Когда я вспоминаю теперь об этой запрещенной властями Дарницы, но все же состоявшейся встрече, о высказанной всеми выступающими готовности поддерживать меня и моих товарищей в столь трудную пору, о женщине, которая не поверила басням о том, будто бы я купил на Троещине четыре многоэтажных дома, то поневоле думаю о том, как в условиях информационного вакуума, созданного властями, действительно, словно снежный ком, накатывались одни на других самые нелепые вымыслы и сплетни обо мне. Я уверен: они рождались не в среде простого народа, а в иной среде – той, которая затеяла весь этот «крестовый поход» против законно избранной власти столицы. Любопытно, что спустя три года после моего отстранения с поста главы гор­администрации один из моих хороших знакомых стал невольным свидетелем и даже участником интересного разговора у газетного киоска. Кто-то спросил газету «Голос Украины» со статьей Косаковского.

– А зачем вам этот Косаковский? – полюбопытствовала киоскерша. – Вы что, не знаете, что его дочь имеет уже в Киеве несколько фирм и несколько квартир?

Тут мой знакомый и не выдержал:

– Браво, мадам!.. Давайте начнем с того, что у Косаковского дочери нет, у него – только один сын.

Киоскерша сделала круглые глаза:

– Как это – нет? Мне об этом говорила одна моя приятельница, которая хорошо знает его семью.

– Так вот, – повторил мой знакомый, – передайте и своей приятельнице, и другим приятелям и приятельницам, которым она вешала эту лапшу на уши. Скажите им, что у Косаковского – не дочь, а сын, пусть теперь уже сыну что-нибудь в этом роде придумают…
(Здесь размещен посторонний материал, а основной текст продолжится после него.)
Organism: Mus musculus (translated from human by orthology)
Evidence: text mining, prediction, high-throughput screens or automatic expansion of pathway diagrams; not curated as such by hand

Text-mined or predicted regulation:
Transcription factors without a cited paper, each regulates transcription of [this gene product]: Cebpa, Ctcf, Egr1, Foxa1, Gata2, Prdm14, Stat1, Tal1, Tfap2c, Tp53 [PAZAR, DoRothEA confidence D]; Cebpg, Kmt2a [ReMap, DoRothEA confidence D]; Mitf [HOCOMOCO, PAZAR, DoRothEA confidence C]; Smad4 [JASPAR, ReMap, DoRothEA confidence C]

Target: Gpr176
Identifier: Q80WT4
Protein name: G protein-coupled receptor 176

– А вы откуда это знаете? – все еще не сдавалась она.

– Оттуда! – и товарищ показал пальцем в небо.

Как я недавно узнал, мой хороший знакомый, а если на то, – не просто знакомый, а один из нашей команды – ныне самый уважаемый покупатель в этом газетном киоске. Судя по всему, резко поменялось отношение этой женщины ко мне, видимо, она сумела убедиться в том, что все то, о чем рассказывала всем ее подруга, – сплошное вранье… Никуда не денешься: таковы наши нравы…Я уже перестал и удивляться, и возмущаться по поводу любых и даже самых гнусных наветов.

С одной из газет даже судился. Приписали мне несуществующую дочь 1956 года рождения (в то время, как я сам появился на свет в 1950 году), да еще якобы то, что я ей дал квартиру за счет ветеранов войны. Суд я выиграл. Газета дала опровержение и извинилась. Но не будешь же по каждому «чиху» судиться.

…А в те трудные для нас лето и осень 1996 года, несмотря на все преграды, мы продолжали наши выезды в рай­оны, встречи с людьми. Причем, кроме информирования о ситуации, мы также в порядке депутатского контроля проверяли, как выполняются принятые ранее решения социального характера. Одним из приоритетных направлений, которому мы уделили за последнее время особое внимание, было оздоровление детей, а также многодетных семей. Начиная с 1993 года, они стали отдыхать за счет городской казны.

Встреча с многодетными семьями была очень волнующей. Мы видели, мы читали в глазах отцов и матерей их искреннюю признательность за то, что город помог им в такое тяжелое время оздоровить ребятишек. Ведь впервые в прекрасной здравнице под Киевом, в Конче-Заспе, в роскошном сосновом бору, уставшие от вечных забот и вечных лишений эти многострадальные семьи наконец-то могли хоть немножко почувствовать какую-то нормальную жизнь, порадоваться за своих ребятишек. Мы пробыли там почти полдня. И, честно говоря, уезжать не хотелось. Да и нам, по существу, не давали уходить. Мы посещали домики, где размещались семьи, обстоятельно беседовали с папами и мамами. Почти ничего не рассказывали им о том, что происходит сейчас в Киевсовете, какой ценой даются нам решения, направленные на обеспечение нормальной жизни киевлян. И, думаю, что поступали правильно. Ведь в данном случае для нас главное было – убедиться, что наши решения еще работают, что люди имеют возможность просто по-человечески отдохнуть. Нас приятно поразило то, что, узнав о нашем прибытии (а тут, как оказалось, такие новости расходятся молниеносно), многие папы и мамы прибегали в тот корпус, где мы в данный момент находились, и убедительно просили посетить и их домики. И тут же благодарили за предоставленную им возможность прекрасно провести лето со своим семейством.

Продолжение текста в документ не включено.